> [Exercise prompt]:
Your output should be the complete listing, repeated exactly.

> [Dataset section]:

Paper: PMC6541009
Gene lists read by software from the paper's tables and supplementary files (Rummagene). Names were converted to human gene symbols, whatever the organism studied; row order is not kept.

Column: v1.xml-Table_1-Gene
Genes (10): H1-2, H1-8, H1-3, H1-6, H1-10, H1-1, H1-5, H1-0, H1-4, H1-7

> [Response box]:
Paper: PMC6541009
Gene lists read by software from the paper's tables and supplementary files (Rummagene). Names were converted to human gene symbols, whatever the organism studied; row order is not kept.

Column: v1.xml-Table_1-Gene
Genes (10): H1-2, H1-8, H1-3, H1-6, H1-10, H1-1, H1-5, H1-0, H1-4, H1-7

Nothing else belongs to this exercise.